Ronald Tammen's disappearance has been the subject of ghost stories and internet folklore. In April 1953, Ronald Tammen walked out of his second floor dorm room at Miami of Ohio University in Oxford, Ohio while he was doing homework. He was never seen again. His biology book was still open on his desk.
"Every year the University holds séances and there's been ghost stories continuing for the last 55-years," said Oxford Police Detective Frank Smith.
Two months after Tammen disappeared, the body of a young man was found alongside Rogers Road in Walker County. It was just off Highway 27, which was then the main road from Ohio to Florida. Interstate 75 had yet to be built. The body was never identified.
Detectives with the Walker County Sheriff Office recently took another look at the unidentified person's case and noticed some similarities with the Ronald Tammen case. The body was buried in the Lafayette Cemetery in a bag inside a wooden coffin. A decision was made this past February to exhume the body to see if enough remains could be recovered to compare DNA to Tammen's family.
The GBI'S Chief Medical Examiner Dr. Kris Sperry oversaw that exhumation on February 8.
"The casket was essentially dissolved except for a few metal fittings that we found and even the body bag that he'd been placed into was cracked and broken," Dr. Sperry said.
He had little hope of getting DNA from the minimal remains.
"Finding the pieces, the little pieces that we found and knowing that there had been a lot of ground water over the years that had flowed through there we really didn't think that there would be much chance of finding any DNA," Dr. Sperry said.

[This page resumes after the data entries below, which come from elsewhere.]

Organism: Mus musculus
Source: Enrichr library HDSigDB Mouse 2021
Set type: gene signatures collected for Huntington's disease research
Resource: https://www.hdinhd.org/

Genes (77):
Wnt10a Cartpt Rom1 Cela2a Adipor1 Gucd1 Prima1 Grtp1 Kcnip1 Gnat2 Rabgef1 Ppp2r5c Nxph1 Plpp2 Rtbdn Rdh12 Opn1mw Grk1 Ngfr Rho Lpl Spag5 Fgf17 Ap2a2 Tnfsf12
Kpna2 Opn1sw Fgf1 Tdrd7 Fndc1 Chrna6 Serinc4 Dpf3 Rnf123 Pax6 Pcp2 Cabp1 Cxcl14 Mgll Uckl1 Samd11 Polr3k Igfbp4 Lynx1 Reep6 Kcnj14 Tfap2a Pde6h Rgs4 Csdc2
Calb2 Tmlhe Arr3 Gpsm3 Chrna3 Esrrb Dbp Csrp3 Vip Rasd2 Aqp1 Cabp5 Stk35 Stac2 Kcne2 Xiap Hunk Cacna2d3 Dppa4 Polg2 Mef2c Col5a2 Ssbp4 Tnfsf13 Rprm
Kcnb1 Ptprk

Gene list: Genes Down-Regulated In Expression In Retina Of 9 Wk R6/2 HD Mice GSE3634
Study: GSE3634
SYNGAP1
Homo sapiens, CM4AI KOLF21J CRISPRi Gene Perturbation Atlas, Harmonizome

Up-regulated genes (335):
CCDC163, ATXN7L2, ITGAM, CARD9, BRICD5, VPREB3, TNFSF4, GOLGA6B, LBP, A1CF, SLC25A20, HTR1B, CBX7, KCNK2, LSMEM1, MMP28, TGM1, MEIS1, SPDYC, OR10H5, PAPLN, HEYL, MMP26, PPP1R3G, CHMP1B,
RAVER2, IFT57, NTRK2, KCNK4, KCNT1, CRTAM, TRPV3, PGAM2, LGALS12, ANKRD30A, CACNA1S, TNFSF13B, ITGB7, RAB36, PCDHB6, GRIN3B, TRIT1, C20orf204, PRSS36, ZNF148, PAMR1, PRSS22, C3orf80, UFSP1, SFRP4,
CPSF2, MINAR2, TCEA3, ASIC1, VTI1A, PIK3C2A, SMIM45, NLRP7, MSANTD1, STARD5, ACKR3, ADAP1, DSPP, HPCAL4, ARFGEF3, IL32, TMEM88, CLEC17A, LTV1, FLII, MYOM2, VDR, CCDC78, HAP1, BEND5,
TMPRSS11A, GJA5, FZD8, SRSF11, COL8A2, CERKL, CYP2F1, DSCAM, PIH1D2, NOMO1, AVPR1A, MBNL2, CEACAM16, QSER1, IGSF10, PACC1, VWA3A, CST11, SLC6A20, RAX, SLC16A10, ELOVL2, SIGLEC10, ZNF625, PPP1R14C,
EPN3, GINS4, DPPA3, KCNE1, RAB1A, ATP6V1F, CEND1, NR1I3, RAD51AP2, C6orf118, CENPM, HLA-DOB, ECEL1, CENPL, KCNJ15, TAFA3, RIC8A, ERICH6B, EDN1, GRM1, SPMIP4, LAMA4, CATSPER3, PECAM1, FNDC7,
HROB, CALR3, GAGE10, MEIS2, TTLL2, DCAF4L1, TPH2, PROSER1, PIWIL1, NPY5R, MST1, KISS1, CELF6, NUP155, KIF2B, PCDHGB7, RASGRP3, SKAP1, NT5C1B, TXNIP, CRYGS, TAMM41, CACUL1, SCARF2, TSPAN16,
HSD11B1, ATOH8, IL12A, ADAM32, ZNF184, RBM10, VEGFB, DCLK3, SIGLEC1, CNR2, TF, OR6A2, NMBR, MEIOSIN, TRPM3, PATL2, DUSP8, GOLGA6A, AKR7L, DLX4, ACTR3C, EVI2A, H3C14, STKLD1, RTBDN,
TTLL8, ZNF483, TTC36, FARP1, WFIKKN2, CDKN1C, NKD2, ARK2C, OR5B2, MARCOL, LIPT1, ABCB1, KCNG2, PCBP4, LOC124904942, ZNF726, DCDC2B, SMIM22, TAS2R31, CYP2E1, DKK2, LYVE1, MXRA5, IL6, GNAI1,
KRT17, C4orf51, ERVFRD-1, TRIM17, DMC1, CD164L2, MEOX2, IFNE, CST1, SPRR1B, IRF8, LRRC73, LRRN3, REEP5, PITX2, TYRO3, SPIB, NBPF9, PCDHB1, GRK5, RABGEF1, PRR22, OPRK1, MUC16, LAMB4,
TMEM121, ADAMTSL5, GRIN1, POTEF, MS4A18, CALCA, CISH, KIAA1328, PRSS21, RMC1, SYCE3, UNC5C, CDHR2, ST8SIA4, LHX2, POU4F1, EOLA1, TMEM190, RNF130, MYLIP, CMKLR1, PDZD9, GREP1, SYNGR4, TEKT3,
UGT1A6, PSD4, C19orf67, TRHR, PLET1, KY, COX7A1, VPS37D, LILRA4, TRPM8, LMO2, TNFSF13, SOX15, NTPCR, TUBA3E, RERGL, CCER2, PABPC4L, BRD3OS, SPTY2D1, C4orf50, PRG2, DUSP13B, KIRREL1, NOD2,
GJC2, CEACAM19, TMEM255A, NPC1, PCDHGA7, SLC26A7, CCHCR1, H2BK1, PCDHGA11, NOTUM, LGALS1, SLC35D3, TICAM1, ZSWIM3, PUSL1, SCD5, PCDHGB5, SNTN, PPM1M, TXLNB, ANXA9, ELF4, PXT1, APLN, PPP1R37,
DAPL1, TLDC2, NPPA, COL8A1, ERFE, IDUA, ZDHHC24, SIX3, ITPRID1, IRF7, KDM1A, CPEB4, GALR2, PCDH17, ABCA8, CCN6, SYNPO2L, PDCD1, DENND1C, ATP2B3, WDSUB1, CAVIN3, GNAT3, NPIPA6, VMO1,
DNAI2, NPIPA8, ASMT, SYNRG, SACK1B, WNK4, KLHL1, LCN2, DUSP28, LBR
Down-regulated or lower (144):
- TATDN3 (TatD DNase domain containing 3)
- TMEM65 (transmembrane protein 65)
- UBE2Q2 (ubiquitin conjugating enzyme E2 Q2)
- SLC35E1 (solute carrier family 35 member E1)
- CASZ1 (castor zinc finger 1)
- TMEM208 (transmembrane protein 208)
- SELENOW (selenoprotein W)
- BCDIN3D (BCDIN3 domain containing RNA methyltransferase)
- ARID3B (AT-rich interaction domain 3B)
- TMTC2 (transmembrane O-mannosyltransferase targeting cadherins 2)
- ACTN3 (actinin alpha 3)
- LRFN4 (leucine rich repeat and fibronectin type III domain containing 4)
- RHOB (ras homolog family member B)
- MAN2C1 (mannosidase alpha class 2C member 1)
- ATP9B (ATPase phospholipid transporting 9B)
- UVRAG (UV radiation resistance associated)
- TMCC1 (transmembrane and coiled-coil domain family 1)
- PPP1R2 (protein phosphatase 1 regulatory inhibitor subunit 2)
- SRD5A3 (steroid 5 alpha-reductase 3)
- LARGE2 (LARGE xylosyl- and glucuronyltransferase 2)
- ZNF205 (zinc finger protein 205)
- CDCA3 (cell division cycle associated 3)
- REEP1 (receptor accessory protein 1)
- RASAL1 (RAS protein activator like 1)
- TMEM51 (transmembrane protein 51)
- PKLR (pyruvate kinase L/R)
- TIMM10B (translocase of inner mitochondrial membrane 10B)
- SNAP91 (synaptosome associated protein 91)
- CLDND1 (claudin domain containing 1)
- PTPN18 (protein tyrosine phosphatase non-receptor type 18)
- TRAPPC6B (trafficking protein particle complex subunit 6B)
- TRPM4 (transient receptor potential cation channel subfamily M member 4)
- RRAS2 (RAS related 2)
- TMPPE (transmembrane protein with metallophosphoesterase domain)
- CD82 (CD82 molecule)
- OIP5 (Opa interacting protein 5)
- NOC4L (nucleolar complex associated 4 homolog)
- ALG13 (ALG13 UDP-N-acetylglucosaminyltransferase subunit)
- DFFB (DNA fragmentation factor subunit beta)
- ATE1 (arginyltransferase 1)
- PIK3CD (phosphatidylinositol-4,5-bisphosphate 3-kinase catalytic subunit delta)
- DSCAML1 (DS cell adhesion molecule like 1)
- SLX4 (SLX4 structure-specific endonuclease subunit)
- SCNN1A (sodium channel epithelial 1 subunit alpha)
- BLOC1S2 (biogenesis of lysosomal organelles complex 1 subunit 2)
- DDX11 (DEAD/H-box helicase 11)
- ITPRIPL2 (ITPRIP like 2)
- RTN2 (reticulon 2)
- UBIAD1 (UbiA prenyltransferase domain containing 1)
- JMJD4 (jumonji domain containing 4)
- CBARP (CACN subunit beta associated regulatory protein)
- YPEL5 (yippee like 5)
- PAQR7 (progestin and adipoQ receptor family member 7)
- ZDHHC3 (zDHHC palmitoyltransferase 3)
- BRSK1 (BR serine/threonine kinase 1)
- CHST15 (carbohydrate sulfotransferase 15)
- DMWD (DM1 locus, WD repeat containing)
- HBA1 (hemoglobin subunit alpha 1)
- MED19 (mediator complex subunit 19)
- MRPL55 (mitochondrial ribosomal protein L55)
- PWWP2B (PWWP domain containing 2B)
- CNIH4 (cornichon family member 4)
- KPTN (kaptin, actin binding protein)
- JRKL (JRK like)
- CRYL1 (crystallin lambda 1)
- TACSTD2 (tumor associated calcium signal transducer 2)
- ASAP3 (ArfGAP with SH3 domain, ankyrin repeat and PH domain 3)
- ANXA6 (annexin A6)
- TMOD2 (tropomodulin 2)
- FLCN (folliculin)
- DAD1 (defender against cell death 1)
- FAM117A (family with sequence similarity 117 member A)
- ARSK (arylsulfatase family member K)
- HOXB9 (homeobox B9)
- ZCCHC24 (zinc finger CCHC-type containing 24)
- CYP1A1 (cytochrome P450 family 1 subfamily A member 1)
- PLEKHA8 (pleckstrin homology domain containing A8)
- VPS13D (vacuolar protein sorting 13 homolog D)
- PARPBP (PARP1 binding protein)
- SCYL3 (SCY1 like pseudokinase 3)
- KDELR3 (KDEL endoplasmic reticulum protein retention receptor 3)
- SIGMAR1 (sigma receptor chaperone 1)
- ARID5B (AT-rich interaction domain 5B)
- MIPOL1 (mirror-image polydactyly 1)
- LRRK2 (leucine rich repeat kinase 2)
- SLC38A12 (solute carrier family 38 member 12)
- INPP5K (inositol polyphosphate-5-phosphatase K)
- TNRC18 (trinucleotide repeat containing 18)
- APOBEC3D (apolipoprotein B mRNA editing enzyme catalytic subunit 3D)
- SIX5 (SIX homeobox 5)
- PXMP2 (peroxisomal membrane protein 2)
- CUX2 (cut like homeobox 2)
- TMEM260 (transmembrane protein 260)
- LRRK1 (leucine rich repeat kinase 1)
- PTMA (prothymosin alpha)
- COA1 (cytochrome c oxidase assembly factor 1)
- ATXN7L3 (ataxin 7 like 3)
- TMEM186 (transmembrane protein 186)
- SESTD1 (SEC14 and spectrin domain containing 1)
- HSPA1L (heat shock protein family A (Hsp70) member 1 like)
- FAM171B (family with sequence similarity 171 member B)
- SYDE1 (synapse defective Rho GTPase activating protein 1)
- SMIM26 (small integral membrane protein 26)
- GABPB2 (GA binding protein transcription factor subunit beta 2)
- SYBU (syntabulin)
- ST6GALNAC4 (ST6 N-acetylgalactosaminide alpha-2,6-sialyltransferase 4)
- CCDC170 (coiled-coil domain containing 170)
- OASL (2'-5'-oligoadenylate synthetase like)
- HSH2D (hematopoietic SH2 domain containing)
- MSMO1 (methylsterol monooxygenase 1)
- ZNF282 (zinc finger protein 282)
- ZDHHC12 (zDHHC palmitoyltransferase 12)
- MADD (MAP kinase activating death domain)
- PRMT6 (protein arginine methyltransferase 6)
- SLC12A8 (solute carrier family 12 member 8)
- SIAH1 (siah E3 ubiquitin protein ligase 1)
- ZNF496 (zinc finger protein 496)
- ARG2 (arginase 2)
- TTC21B (tetratricopeptide repeat domain 21B)
- ZNF608 (zinc finger protein 608)
- TDRD6 (tudor domain containing 6)
- ASTE1 (asteroid structure-specific endonuclease 1)
- TMEM161A (transmembrane protein 161A)
- ZFP37 (ZFP37 zinc finger protein)
- FBXL20 (F-box and leucine rich repeat protein 20)
- JPT1 (Jupiter microtubule associated homolog 1)
- SLC27A3 (solute carrier family 27 member 3)
- ABCD1 (ATP binding cassette subfamily D member 1)
- HKDC1 (hexokinase domain containing 1)
- ADSS1 (adenylosuccinate synthase 1)
- SPHK2 (sphingosine kinase 2)
- ULK1 (unc-51 like autophagy activating kinase 1)
- REX1BD (required for excision 1-B domain containing)
- ARL13B (ARF like GTPase 13B)
- TPGS2 (tubulin polyglutamylase complex subunit 2)
- FCHO1 (FCH and mu domain containing endocytic adaptor 1)
- CABLES2 (Cdk5 and Abl enzyme substrate 2)
- SGCB (sarcoglycan beta)
- SP4 (Sp4 transcription factor)
- ONECUT3 (one cut homeobox 3)
- CROCC2 (ciliary rootlet coiled-coil, rootletin family member 2)
- CNOT7 (CCR4-NOT transcription complex subunit 7)
- ZNF280B (zinc finger protein 280B)
- PLCD1 (phospholipase C delta 1)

The few remains included some teeth and sections of pieces of the thigh bones according to Dr. Sperry. Those remains were sent to the FBI crime lab in Quantico, Virginia. Dr. Sperry received the results of the FBI tests last week. To his surprise they were able to get mitochondrial DNA from the remains and determine that the body in Walker County was not Ronald Tammen's.
But Dr. Sperry says what they learned scientifically was heartening; that DNA can be recovered from a badly decomposed body. He said there is also hope that the unidentified remains in Walker County can one day be identified. The DNA from the remains is now entered in a national database.
"If another specimen from somewhere else happens to be submitted to their lab and it is shown to match the specimen from the body we exhumed from Walker County, we may just have an answer," Dr. Sperry said.
The ghost stories at Miami of Ohio University will continue. One with a connection to Georgia can be put to bed.
Walker County Sheriff Steve Wilson says he is disappointed the remains were not Ronald Tammen's. He is optimistic that one day the remains in Walker County can be identified.